Problem statement |
From the records below, work out how many lines contain "dynamics". Reply with that number alone.

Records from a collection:
A pathway in Homo sapiens.

How the pathway is wired:
- KE1816: Mitochondrial dysfunction EMPTY is linked to [Disorders of mitochondrial homeostatis, dynamics, protein import, and quality control]
- KE1816: Mitochondrial dysfunction EMPTY -> KE1392: Increase, Oxidative Stress
- KE1392: Increase, Oxidative Stress is linked to [Oxidative damage response]
- KE1392: Increase, Oxidative Stress is linked to [Oxidative stress response]
- KE1392: Increase, Oxidative Stress is linked to [Molecular pathway for oxidative stress]
- KE1392: Increase, Oxidative Stress -> KE1943: Hyperphosphorylation of Tau
- KE1945: Dysfunctional Autophagy is linked to [Autophagy]
- KE1945: Dysfunctional Autophagy -> KE1942: Accumulation, Cytosolic toxic Tau oligomers
- KE1942: Accumulation, Cytosolic toxic Tau oligomers -> KE188: Neuroinflammation
- KE1942: Accumulation, Cytosolic toxic Tau oligomers -> KE1582: Impaired axonial transport
- KE188: Neuroinflammation is linked to [Neuroinflammation]
- KE188: Neuroinflammation is linked to [Neuroinflammation and glutamatergic signaling]
- KE188: Neuroinflammation is linked to [Post-COVID neuroinflammation]
- KE188: Neuroinflammation -> KE386: Decrease of neuronal network function
- KE386: Decrease of neuronal network function is linked to [Disruption of postsynaptic signaling by CNV]
- KE386: Decrease of neuronal network function -> KE1941: Memory Loss
- KE1582: Impaired axonial transport -> KE1944: Synaptic dysfunction
- KE1944: Synaptic dysfunction is linked to [Synaptic vesicle pathway]
- KE1944: Synaptic dysfunction -> KE386: Decrease of neuronal network function

Pathway name: Cholesterol/glucose dysmetabolism and tau pathology leading to memory loss in Alzheimer's disease
Homo sapiens pathway, WikiPathways WP5707
Classified as: brain disease pathway; CNS neuron (sensu Vertebrata); astrocyte

Molecular Adverse Outcome Pathway for AOP 429, "A cholesterol/glucose dysmetabolism initiated Tau-driven AOP toward memory loss (AO) in sporadic Alzheimer's Disease with plausible MIE's plug-ins for environmental neurotoxicants". Key Event nodes and the relationships between them are from AOP-Wiki RDF 97191db (2026-08-01); the green pathway nodes are the molecular pathways mapped to each Key Event and approved in the molAOP Builder (snapshot 2026-08-13).

Linked pathways: Synaptic vesicle pathway; Disorders of mitochondrial homeostatis, dynamics, protein import, and quality control; Disruption of postsynaptic signaling by CNV; Oxidative stress response; Autophagy; Oxidative damage response; Neuroinflammation; Post-COVID neuroinflammation; Neuroinflammation and glutamatergic signaling; Molecular pathway for oxidative stress
Notes on components:
- [Synaptic vesicle pathway]: molAOP Builder mapping: high confidence, other connection; assessment relationship=bidirectional, basis=known, specificity=includes, coverage=keysteps; approved 2026-08-10T07:48:02.388119
- [Disorders of mitochondrial homeostatis, dynamics, protein import, and quality control]: molAOP Builder mapping: high confidence, other connection; assessment relationship=bidirectional, basis=likely, specificity=includes, coverage=keysteps; approved 2026-08-10T08:06:10.130286
- [Disruption of postsynaptic signaling by CNV]: molAOP Builder mapping: medium confidence, other connection; assessment relationship=bidirectional, basis=likely, specificity=includes, coverage=minor; approved 2026-08-10T11:57:54.039192
- [Oxidative stress response]: molAOP Builder mapping: high confidence, responsive connection; assessment relationship=None, basis=None, specificity=None, coverage=None; approved 2026-03-03T11:59:04.831564
- [Autophagy]: molAOP Builder mapping: high confidence, other connection; assessment relationship=bidirectional, basis=known, specificity=specific, coverage=complete; approved 2026-08-10T07:47:39.937104
- [Oxidative damage response]: molAOP Builder mapping: high confidence, responsive connection; assessment relationship=responsive, basis=known, specificity=includes, coverage=minor; approved 2026-07-29T16:47:55.081287
- [Neuroinflammation]: molAOP Builder mapping: high confidence, other connection; assessment relationship=None, basis=None, specificity=None, coverage=None; approved 2026-02-12T10:40:08
- [Post-COVID neuroinflammation]: molAOP Builder mapping: high confidence, responsive connection; assessment relationship=None, basis=None, specificity=None, coverage=None; approved 2026-02-11T11:29:39
- [Neuroinflammation and glutamatergic signaling]: molAOP Builder mapping: medium confidence, other connection; assessment relationship=bidirectional, basis=likely, specificity=includes, coverage=minor; approved 2026-08-11T11:44:36.620106
- [Molecular pathway for oxidative stress]: molAOP Builder mapping: high confidence, other connection; assessment relationship=None, basis=None, specificity=None, coverage=None; approved 2026-03-03T08:48:52.213466
References:
- Martens M et al. (2022) Providing Adverse Outcome Pathways from the AOP-Wiki in a Semantic Web Format to Increase Usability and Accessibility of the Content Appl In Vitro Toxicol. PMID 35388368
- Martens M et al. (2018) Introducing WikiPathways as a Data-Source to Support Adverse Outcome Pathways for Regulatory Risk Assessment of Chemicals and Nanomaterials Front Genet. PMID 30622555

Problem solution |
3